Researchers at the Max Planck Institute of Biochemistry have come up with a workaround. They’ve developed an approach to detect and quantify proteins released from immune cells upon receptor ligation using high-resolutions mass spectrometry (MS). The team describes its approach in a paper published online today in Science.
“One of the benefits of our tech is that we are very sensitive at the moment, so we can look at very rare subsets [of secreted proteins],” Max Planck’s Felix Meissner, study co-author, tells GEN.
In their paper, Meissner and his colleagues describe and report on the results of their experimental induction of the Toll-like receptor 4 (TLR4) secretome via lipopolysaccharide (LPS) delivery in both wild-type and MyD88 knockout mouse macrophages, as measured using this new quantitative MS-based approach. Upon LPS-stimulated TLR4 induction, the researchers were surprised to find a whopping 775 proteins released by the macrophages, less than half of which had known extracellular functions.

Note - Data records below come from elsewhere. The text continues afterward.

Cellular respiration > glycolysis > cytosolic glycolysis > pyruvate kinase
Spirodela polyrhiza, MapMan bin assignment (PLAZA 5.0)

Identifier: 2.1.1.8
Parent terms: is a Cellular respiration > glycolysis > cytosolic glycolysis

Genes assigned to this bin (2):
- Spipo16G0033500
- Spipo1G0040900
LTB (102392659): lymphotoxin-beta isoform X1 [K03157]
GDF10 (102392777): growth/differentiation factor 10 isoform X2 [K22674]
CCR3 (102392809): C-C chemokine receptor type 3 [K04178]
102392870: interleukin 32 [K22632]
IL9 (102393062): interleukin-9 [K05432]
CCL22 (102393071): C-C motif chemokine 22 [K21095]
CCL21 (102393187): C-C motif chemokine 21 [K16062]
AMHR2 (102393220): anti-Muellerian hormone type-2 receptor [K04672; EC 2.7.11.30]
TNFSF11 (102393260): tumor necrosis factor ligand superfamily member 11 isoform X1 [K05473]
CCR8 (102393323): C-C chemokine receptor type 8 [K04183]
IL7 (102393345): interleukin-7 isoform X1 [K05431]
IL21R (102393447): interleukin-21 receptor [K05075]
CCR2 (102393452): C-C chemokine receptor type 2 [K04177]
GDF9 (102393454): growth/differentiation factor 9 [K22673]
BMP15 (102393500): bone morphogenetic protein 15 [K05498]
CCL19 (102393503): C-C motif chemokine 19 isoform X2 [K05512]
IL10RA (102393529): interleukin-10 receptor subunit alpha isoform X2 [K05134]
ACVR1 (102393535): activin receptor type-1 [K04675; EC 2.7.11.30]
BMP5 (102393548): bone morphogenetic protein 5 [K04663]
102393701: interferon alpha [K05414]
BMPR2 (102393717): bone morphogenetic protein receptor type-2 [K04671; EC 2.7.11.30]
IFNGR2 (102393764): interferon gamma receptor 2 [K05133]
ACVR1B (102393815): activin receptor type-1B [K13567; EC 2.7.11.30]
102393818: interferon alpha [K05414]
OSMR (102393840): oncostatin-M-specific receptor subunit beta isoform X8 [K05057]
CX3CR1 (102393859): CX3C chemokine receptor 1 isoform X4 [K04192]
102394028: interferon omega [K05440]
102394049: C-C motif chemokine 27 [K16598]
TNFRSF13B (102394092): tumor necrosis factor receptor superfamily member 13B isoform X2 [K05150]
IL4R (102394204): interleukin-4 receptor subunit alpha isoform X4 [K05071]
IFNAR1 (102394317): interferon alpha/beta receptor 1 [K05130]
TNFRSF25 (102394321): tumor necrosis factor receptor superfamily member 25 isoform X6 [K05160]
CXCR4 (102394323): C-X-C chemokine receptor type 4 [K04189]
ACVRL1 (102394361): serine/threonine-protein kinase receptor R3 isoform X1 [K13594; EC 2.7.11.30]
IL17A (102394461): interleukin-17A [K05489]
CXCL16 (102394558): C-X-C motif chemokine 16 [K10035]
IL10RB (102394618): interleukin-10 receptor subunit beta isoform X1 [K05135]
102394692: tumor necrosis factor ligand superfamily member 12 [K05474]
ACKR3 (102394708): atypical chemokine receptor 3 [K04304]
IL17F (102394782): interleukin-17F [K05494]
IFNAR2 (102394946): interferon alpha/beta receptor 2 isoform X1 [K05131]
TNFRSF11A (102395034): tumor necrosis factor receptor superfamily member 11A isoform X2 [K05147]
IL21 (102395107): interleukin-21 [K05434]
CSF1 (102395229): macrophage colony-stimulating factor 1 isoform X3 [K05453]
IL2 (102395421): interleukin-2 precursor [K05429]
CCR6 (102395463): C-C chemokine receptor type 6 [K04181]
102395794: interferon lambda 2/3 [K22669]
CD40 (102395805): tumor necrosis factor receptor superfamily member 5 isoform X2 [K03160]
EDA2R (102395900): tumor necrosis factor receptor superfamily member 27 isoform X3 [K05163]
102396194: tumor necrosis factor ligand superfamily member 13 [K05475]
TNFRSF17 (102396243): tumor necrosis factor receptor superfamily member 17 [K05153]
IL1B (102396262): interleukin-1 beta isoform X1 [K04519]
102396373: inhibin beta A chain [K04667]
102396479: interleukin 32 [K22632]
IL1RAP (102396581): interleukin 1 receptor accessory protein [K04723]
TNFRSF9 (102396760): tumor necrosis factor receptor superfamily member 9 [K05146]
TGFBR1 (102396812): TGF-beta receptor type-1 precursor [K04674; EC 2.7.11.30]
IL16 (102396964): pro-interleukin-16 isoform X2 [K22628]
CNTFR (102397096): ciliary neurotrophic factor receptor subunit alpha [K05059]
IL4 (102397131): interleukin-4 precursor [K05430]
IL13 (102397453): interleukin-13 precursor [K05435]
IFNK (102397573): interferon kappa [K05441]
EPO (102397778): erythropoietin [K05437]
TNFSF13B (102397936): tumor necrosis factor ligand superfamily member 13B isoform X2 [K05476]
CXCR3 (102398115): C-X-C chemokine receptor type 3 [K04188]
TNFRSF1A (102398200): tumor necrosis factor receptor superfamily member 1A [K03158]
INHBB (102398263): inhibin beta B chain [K22687]
TNFRSF4 (102398308): tumor necrosis factor receptor superfamily member 4 [K05142]
IL5 (102398309): interleukin-5 precursor [K05428]
TNFRSF21 (102398464): tumor necrosis factor receptor superfamily member 21 [K05157]
CD40LG (102398646): CD40 ligand [K03161]
CXCR2 (102398743): C-X-C chemokine receptor type 2 isoform X1 [K05050]
BMP4 (102398788): bone morphogenetic protein 4 isoform X4 [K04662]
102399141: interferon omega [K05440]
EBI3 (102399265): interleukin-27 subunit beta isoform X1 [K24476]
TNFRSF18 (102399388): tumor necrosis factor receptor superfamily member 18 isoform X2 [K05154]
BMPR1B (102399524): bone morphogenetic protein receptor type-1B isoform X2 [K13578; EC 2.7.11.30]
# Pantothenate and CoA Biosynthesis (SMP0318332, PW324000)

Organism: Parabacteroides johnsonii DSM 18315
Category: Metabolite Pathway / Metabolic
Propagated by homology from SMP0000848

## Description
The CoA biosynthesis requires compounds from two other pathways: aspartate metabolism and valine biosynthesis. It requires a Beta-Alanine and R-pantoate. The compound (R)-pantoate is generated in two reactions, as shown by the interaction of alpha-ketoisovaleric acid, 5,10 methylene-THF and water through a 3-methyl-2-oxobutanoate hydroxymethyltransferase resulting in a tetrahydrofolic acid and a 2-dehydropantoate. 2-dehydropantoate interacts with hydrogen through a NADPH driven acetohydroxy acid isomeroreductase resulting in the release of NADP and R-pantoate. On the other hand L-aspartic acid interacts with a hydrogen ion and gets decarboxylated through an Aspartate 1- decarboxylase resulting in a carbon dioxide and a Beta-alanine. Beta-alanine and R-pantoate interact with an ATP driven pantothenate synthetase resulting in pyrophosphate, AMP, hydrogen ion and pantothenic acid. Pantothenic acid is phosphorylated through a ATP-driven pantothenate kinase resulting in a ADP, a hydrogen ion and D-4'-Phosphopantothenate. The latter interacts with a CTP and a L-cysteine resulting in a fused 4'phosphopantothenoylcysteine decarboxylase and phosphopantothenoylcysteine synthetase resulting in a hydrogen ion, a pyrophosphate, a CMP and 4-phosphopantothenoylcysteine. The latter compound interacts with a hydrogen ion through a fused 4'-phosphopantothenoylcysteine decarboxylase and phosphopantothenoylcysteine synthetase resulting in the release of carbon dioxide and 4-phosphopantetheine. 4-phosphopantetheine reacts with ATP, hydrogen ion and an phosphopantetheine adenylyltransferase resulting in a release of pyrophosphate, and dephospho-CoA. Dephospho-CoA reacts with an ATP driven dephospho-CoA kinase resulting in a ADP , a hydrogen ion and a Coenzyme A. Dephospho-CoA also reacts with 2-(5''-triphosphoribosyl)-3'-dephosphocoenzyme-A synthase (citG) to form both adenine and 2'-(5-Triphosphoribosyl)-3'-dephospho-CoA. In this pathway, all enzymes are essential for the cell growth. Biosynthetic pathway for producing CoA is same for most organisms (with exception of differences in the functionality of involved enzymes). In plants, every step is catalyzed by monofunctional enzymes instead of biofunctional enzymes.

## Compounds and other labels in the diagram
(R)-pantoate; 2'-(5-Triphosphoribosyl)-3'-dephospho-CoA; 2,3-Dihydroxyisovaleric acid; 2-dehydropantoate; 4'-phosphopantetheine; 4'-Phosphopantothenoylcysteine; 5,10-Methylene-THF; Adenine; Adenosine diphosphate; Adenosine monophosphate; Adenosine triphosphate; Aspartate; Carbon dioxide; Coenzyme A; Cytidine monophosphate; Cytidine triphosphate; D-4'-Phosphopantothenate; Dephospho-CoA; Hydrogen Ion; L-Aspartic acid; L-Cysteine; NADP; NADPH; Pantothenic acid; Pyrophosphate; Tetrahydrofolic acid; Water; α-Ketoisovaleric acid; β-Alanine

## Reactions among these elements
1. 4'-phosphopantetheine + Adenosine triphosphate + Hydrogen Ion => Pyrophosphate + Dephospho-CoA; catalysed by phosphopantetheine adenylyltransferase
2. Dephospho-CoA + Adenosine triphosphate => Hydrogen Ion + Adenosine diphosphate + Coenzyme A; catalysed by dephospho-CoA kinase
3. L-Aspartic acid + Hydrogen Ion => Carbon dioxide + β-alanine; catalysed by aspartate 1-decarboxylase
4. α-Ketoisovaleric acid + 5,10-Methylene-THF + Water => Tetrahydrofolic acid + 2-dehydropantoate; catalysed by 3-methyl-2-oxobutanoate hydroxymethyltransferase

“Usually, people look at what is known from genetics and predictive research, like cytokines, because that’s what they expect,” Meissner says. However, in his team’s experience, “the known secreted proteins are only a small proportion of what in fact comes out of a cell upon stimulation,” he adds.
That, of course, leaves plenty of unknowns. What are these mystery proteins? How do they function?

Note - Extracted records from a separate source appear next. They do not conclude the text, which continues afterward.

Organism: Mus musculus (translated from human by orthology)
Evidence: text mining, prediction, high-throughput screens or automatic expansion of pathway diagrams; not curated as such by hand

Text-mined or predicted regulation:
1. Ctcf (Transcriptional repressor CTCF) regulates transcription of [this gene product] [PAZAR, DoRothEA confidence D; PMID 21795385]
2. Transcription factors without a cited paper, each regulates transcription of [this gene product]: Egr1, Hnf4a [PAZAR, DoRothEA confidence D]

Target: Masp2
Identifier: Q91WP0
Protein name: Mannan-binding lectin serine protease 2
Organism: Oryza brachyantha
Source: PlantRegMap
Method: promoter motif matches that lie in conserved elements or pass the FunTFBS conservation filter

Targets with a functional binding site (FunTFBS) (11):
OB01G47510, OB02G25690, OB03G14090, OB03G23240, OB03G33570, OB04G27600, OB04G33990, OB05G23470, OB05G33810, OB06G31300, OB07G28530

Targets with a motif in a conserved element (88):
OB02G29030, OB01G37180, OB02G37690, OB07G13570, OB05G34830, OB09G18530, OB07G14570, OB03G41310, EPlOBRG00000001125, OB04G28430, OB09G11790, OB03G14520, OB09G18130, OB01G22270, OB11G22540, OB03G45000, OB03G21700, OB03G26540, OB03G15950, OB03G23120, OB05G29720, OB06G12430, OB03G46720, OB04G21890, OB07G20160,
OB02G24350, OB03G46810, OB01G48340, OB05G11000, OB03G34170, OB01G42050, OB10G21950, OB03G44350, OB01G41460, OB03G41790, OB04G11000, OB07G26020, OB01G16190, OB10G22220, OB12G15320, OB03G23170, OB03G47790, OB11G26180, OB04G26460, OB03G12210, OB02G37820, OB10G25820, OB11G20860, OB02G27650, OB01G48810,
OB03G25640, OB03G26200, OB01G44830, OB01G38820, OB06G15460, OB08G18270, OB01G51850, OB04G31810, OB04G21930, OB02G10630, OB01G46680, OB01G40470, OB05G35330, EPlOBRG00000000487, OB11G18430, OB09G21990, OB01G42690, OB11G12640, OB07G10040, OB07G32180, OB02G44500, OB09G18080, OB06G14750, OB03G38620, OB07G26170,
OB03G40080, OB11G23770, OB01G30720, OB02G20240, OB01G47970, OB04G18630, OB08G25880, OB03G17780, OB02G34210, OB07G16160, OB03G43820, OB08G18480, EPlOBRG00000001477

Regulon: OB07G25720 targets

“At the moment we don’t know which are relevant,” says Meissner.
While the team is currently working with murine models, Meissner says this approach could also be applied to studies on human cells. Going forward, “we are interested in finding novel factors that are released in real infection settings,” he adds.
“We hope some of the proteins we find to be released in this and other settings might have modulatory functions and might be used as a key target during infections,” Meissner says, noting, of course, that such discovery work will require biological follow-up.